Records supplied:
· · · ·

Glycogen biosynthesis in Patagioenas fasciata monilis

Class: Glycan biosynthesis. Proteins placed by automatic annotation (unreviewed entries).

Member: glycogen(starch) synthase (EC 2.4.1.11). Genes: GYS2 (AV530_008886, A0A1V4JES1), AV530_004550 (A0A1V4L178)
  [(1->4)-alpha-D-glucosyl](n) + UDP-alpha-D-glucose = [(1->4)-alpha-D-glucosyl](n+1) + UDP + H(+) [RHEA:18549]
Member: UTP--glucose-1-phosphate uridylyltransferase (EC 2.7.7.9). Genes: UGP2 (AV530_000526, A0A1V4IFJ9)
  alpha-D-glucose 1-phosphate + UTP + H(+) = UDP-alpha-D-glucose + diphosphate [RHEA:19889]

· · · ·

To do: Could you give again exactly the lines from the line containing "Member: UTP--glucose-1-phosphate uridylyltransferase" through the final line of the data above, and no others?

Exercise answer:
Member: UTP--glucose-1-phosphate uridylyltransferase (EC 2.7.7.9). Genes: UGP2 (AV530_000526, A0A1V4IFJ9)
  alpha-D-glucose 1-phosphate + UTP + H(+) = UDP-alpha-D-glucose + diphosphate [RHEA:19889]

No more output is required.